= WHAT IS REQUIRED =
Nothing but the lines from the one containing "1. glutamate racemase, EC 5.1.1.3" through the one containing "18116. r_YBR295W_peptide_translation", both included, should be given again, each exactly as written below.

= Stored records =
Propionibacterium avidum 44067 (epalanques/MSBHH): Glutamate metabolism
Organism: Cutibacterium avidum 44067
7 reactions and 10 genes.

1. glutamate racemase, EC 5.1.1.3
   D-Glutamate <=> L-glutamate(1-)  (cytosol)
   Genes: 1170318.3.peg.527

2. glutamine synthetase, EC 6.3.1.2
   Ammonium + ATP + L-glutamate(1-) => proton + hydrogenphosphate + ADP + L-glutamine  (cytosol)
   Genes: 1170318.3.peg.1520 or 1170318.3.peg.1528

3. glutaminase, EC 3.5.1.2
   Water + L-glutamine => Ammonium + L-glutamate(1-)  (cytosol)
   Genes: g.30858.CDS.2114

4. glutamate dehydrogenase (NAD), EC 1.4.1.4
   Water + Nicotinamide adenine dinucleotide + L-glutamate(1-) => proton + Ammonium + Nicotinamide adenine dinucleotide - reduced + 2-Oxoglutarate  (cytosol)
   Genes: 1170318.3.peg.915

5. glutamate dehydrogenase (NADP), EC 1.4.1.4
   Water + Nicotinamide adenine dinucleotide phosphate + L-glutamate(1-) <=> proton + Ammonium + Nicotinamide adenine dinucleotide phosphate - reduced + 2-Oxoglutarate  (cytosol)
   Genes: 1170318.3.peg.702

6. L-Glutamate:NADP+ oxidoreductase (transaminating), EC 1.4.1.13
   Nicotinamide adenine dinucleotide phosphate + 2 L-glutamate(1-) <=> proton + Nicotinamide adenine dinucleotide phosphate - reduced + 2-Oxoglutarate + L-glutamine  (cytosol)
   Genes: g.30858.CDS.1220 and g.30858.CDS.1522

7. glutamate synthase (NADPH), EC 1.4.1.13
   proton + Nicotinamide adenine dinucleotide phosphate - reduced + 2-Oxoglutarate + L-glutamine => Nicotinamide adenine dinucleotide phosphate + 2 L-glutamate(1-)  (cytosol)
   Genes: 1170318.3.peg.1083 and 1170318.3.peg.1084

Genes: 1170318.3.peg.1520, 1170318.3.peg.1528, 1170318.3.peg.915, 1170318.3.peg.702, g.30858.CDS.2114, g.30858.CDS.1220, g.30858.CDS.1522, 1170318.3.peg.527, 1170318.3.peg.1083, 1170318.3.peg.1084
18116. r_YBR295W_peptide_translation
   4870 H2O + 2435 ATP + 2435 GTP + 75 Ala-tRNA(Ala) + 55 Arg-tRNA(Arg) + 51 Asn-tRNA(Asn) + 54 Asp-tRNA(Asp) + 42 Cys-tRNA(Cys) + 31 Gln-tRNA(Gln) + 76 Glu-tRNA(Glu) + 88 Gly-tRNA(Gly) + 29 His-tRNA(His) + 95 Ile-tRNA(Ile) + 96 Leu-tRNA(Leu) + 77 Lys-tRNA(Lys) + 20 Met-tRNA(Met) + 39 Phe-tRNA(Phe) + 34 Pro-tRNA(Pro) + 136 Ser-tRNA(Ser) + 80 Thr-tRNA(Thr) + 6 Trp-tRNA(Trp) + 24 Tyr-tRNA(Tyr) + 109 Val-tRNA(Val) -> 4870 H+ + 4870 phosphate + 2435 ADP + 2435 GDP + 75 tRNA(Ala) + 55 tRNA(Arg) + 51 tRNA(Asn) + 54 tRNA(Asp) + 42 tRNA(Cys) + 31 tRNA(Gln) + 76 tRNA(Glu) + 88 tRNA(Gly) + 29 tRNA(His) + 95 tRNA(Ile) + 96 tRNA(Leu) + 77 tRNA(Lys) + 20 tRNA(Met) + 39 tRNA(Phe) + 34 tRNA(Pro) + 136 tRNA(Ser) + 80 tRNA(Thr) + 6 tRNA(Trp) + 24 tRNA(Tyr) + 109 tRNA(Val) + YBR295W_peptide  (cytoplasm)

18117. r_YBR296C_peptide_translation
   2302 H2O + 1151 ATP + 1151 GTP + 55 Ala-tRNA(Ala) + 16 Arg-tRNA(Arg) + 26 Asn-tRNA(Asn) + 24 Asp-tRNA(Asp) + 5 Cys-tRNA(Cys) + 15 Gln-tRNA(Gln) + 20 Glu-tRNA(Glu) + 46 Gly-tRNA(Gly) + 7 His-tRNA(His) + 53 Ile-tRNA(Ile) + 53 Leu-tRNA(Leu) + 24 Lys-tRNA(Lys) + 16 Met-tRNA(Met) + 27 Phe-tRNA(Phe) + 18 Pro-tRNA(Pro) + 48 Ser-tRNA(Ser) + 38 Thr-tRNA(Thr) + 18 Trp-tRNA(Trp) + 19 Tyr-tRNA(Tyr) + 47 Val-tRNA(Val) -> 2302 H+ + 2302 phosphate + 1151 ADP + 1151 GDP + 55 tRNA(Ala) + 16 tRNA(Arg) + 26 tRNA(Asn) + 24 tRNA(Asp) + 5 tRNA(Cys) + 15 tRNA(Gln) + 20 tRNA(Glu) + 46 tRNA(Gly) + 7 tRNA(His) + 53 tRNA(Ile) + 53 tRNA(Leu) + 24 tRNA(Lys) + 16 tRNA(Met) + 27 tRNA(Phe) + 18 tRNA(Pro) + 48 tRNA(Ser) + 38 tRNA(Thr) + 18 tRNA(Trp) + 19 tRNA(Tyr) + 47 tRNA(Val) + YBR296C_peptide  (cytoplasm)

18118. r_YBR298C_peptide_translation
   2462 H2O + 1231 ATP + 1231 GTP + 56 Ala-tRNA(Ala) + 21 Arg-tRNA(Arg) + 25 Asn-tRNA(Asn) + 26 Asp-tRNA(Asp) + 18 Cys-tRNA(Cys) + 18 Gln-tRNA(Gln) + 36 Glu-tRNA(Glu) + 49 Gly-tRNA(Gly) + 3 His-tRNA(His) + 40 Ile-tRNA(Ile) + 62 Leu-tRNA(Leu) + 36 Lys-tRNA(Lys) + 19 Met-tRNA(Met) + 34 Phe-tRNA(Phe) + 21 Pro-tRNA(Pro) + 44 Ser-tRNA(Ser) + 32 Thr-tRNA(Thr) + 16 Trp-tRNA(Trp) + 26 Tyr-tRNA(Tyr) + 33 Val-tRNA(Val) -> 2462 H+ + 2462 phosphate + 1231 ADP + 1231 GDP + 56 tRNA(Ala) + 21 tRNA(Arg) + 25 tRNA(Asn) + 26 tRNA(Asp) + 18 tRNA(Cys) + 18 tRNA(Gln) + 36 tRNA(Glu) + 49 tRNA(Gly) + 3 tRNA(His) + 40 tRNA(Ile) + 62 tRNA(Leu) + 36 tRNA(Lys) + 19 tRNA(Met) + 34 tRNA(Phe) + 21 tRNA(Pro) + 44 tRNA(Ser) + 32 tRNA(Thr) + 16 tRNA(Trp) + 26 tRNA(Tyr) + 33 tRNA(Val) + YBR298C_peptide  (cytoplasm)

18119. r_YBR299W_peptide_translation
   2342 H2O + 1171 ATP + 1171 GTP + 25 Ala-tRNA(Ala) + 26 Arg-tRNA(Arg) + 29 Asn-tRNA(Asn) + 45 Asp-tRNA(Asp) + 5 Cys-tRNA(Cys) + 17 Gln-tRNA(Gln) + 43 Glu-tRNA(Glu) + 37 Gly-tRNA(Gly) + 14 His-tRNA(His) + 35 Ile-tRNA(Ile) + 38 Leu-tRNA(Leu) + 46 Lys-tRNA(Lys) + 9 Met-tRNA(Met) + 42 Phe-tRNA(Phe) + 28 Pro-tRNA(Pro) + 44 Ser-tRNA(Ser) + 33 Thr-tRNA(Thr) + 20 Trp-tRNA(Trp) + 26 Tyr-tRNA(Tyr) + 23 Val-tRNA(Val) -> 2342 H+ + 2342 phosphate + 1171 ADP + 1171 GDP + 25 tRNA(Ala) + 26 tRNA(Arg) + 29 tRNA(Asn) + 45 tRNA(Asp) + 5 tRNA(Cys) + 17 tRNA(Gln) + 43 tRNA(Glu) + 37 tRNA(Gly) + 14 tRNA(His) + 35 tRNA(Ile) + 38 tRNA(Leu) + 46 tRNA(Lys) + 9 tRNA(Met) + 42 tRNA(Phe) + 28 tRNA(Pro) + 44 tRNA(Ser) + 33 tRNA(Thr) + 20 tRNA(Trp) + 26 tRNA(Tyr) + 23 tRNA(Val) + YBR299W_peptide  (cytoplasm)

= ANSWER BOX =
1. glutamate racemase, EC 5.1.1.3
   D-Glutamate <=> L-glutamate(1-)  (cytosol)
   Genes: 1170318.3.peg.527

2. glutamine synthetase, EC 6.3.1.2
   Ammonium + ATP + L-glutamate(1-) => proton + hydrogenphosphate + ADP + L-glutamine  (cytosol)
   Genes: 1170318.3.peg.1520 or 1170318.3.peg.1528

3. glutaminase, EC 3.5.1.2
   Water + L-glutamine => Ammonium + L-glutamate(1-)  (cytosol)
   Genes: g.30858.CDS.2114

4. glutamate dehydrogenase (NAD), EC 1.4.1.4
   Water + Nicotinamide adenine dinucleotide + L-glutamate(1-) => proton + Ammonium + Nicotinamide adenine dinucleotide - reduced + 2-Oxoglutarate  (cytosol)
   Genes: 1170318.3.peg.915

5. glutamate dehydrogenase (NADP), EC 1.4.1.4
   Water + Nicotinamide adenine dinucleotide phosphate + L-glutamate(1-) <=> proton + Ammonium + Nicotinamide adenine dinucleotide phosphate - reduced + 2-Oxoglutarate  (cytosol)
   Genes: 1170318.3.peg.702

6. L-Glutamate:NADP+ oxidoreductase (transaminating), EC 1.4.1.13
   Nicotinamide adenine dinucleotide phosphate + 2 L-glutamate(1-) <=> proton + Nicotinamide adenine dinucleotide phosphate - reduced + 2-Oxoglutarate + L-glutamine  (cytosol)
   Genes: g.30858.CDS.1220 and g.30858.CDS.1522

7. glutamate synthase (NADPH), EC 1.4.1.13
   proton + Nicotinamide adenine dinucleotide phosphate - reduced + 2-Oxoglutarate + L-glutamine => Nicotinamide adenine dinucleotide phosphate + 2 L-glutamate(1-)  (cytosol)
   Genes: 1170318.3.peg.1083 and 1170318.3.peg.1084

Genes: 1170318.3.peg.1520, 1170318.3.peg.1528, 1170318.3.peg.915, 1170318.3.peg.702, g.30858.CDS.2114, g.30858.CDS.1220, g.30858.CDS.1522, 1170318.3.peg.527, 1170318.3.peg.1083, 1170318.3.peg.1084
18116. r_YBR295W_peptide_translation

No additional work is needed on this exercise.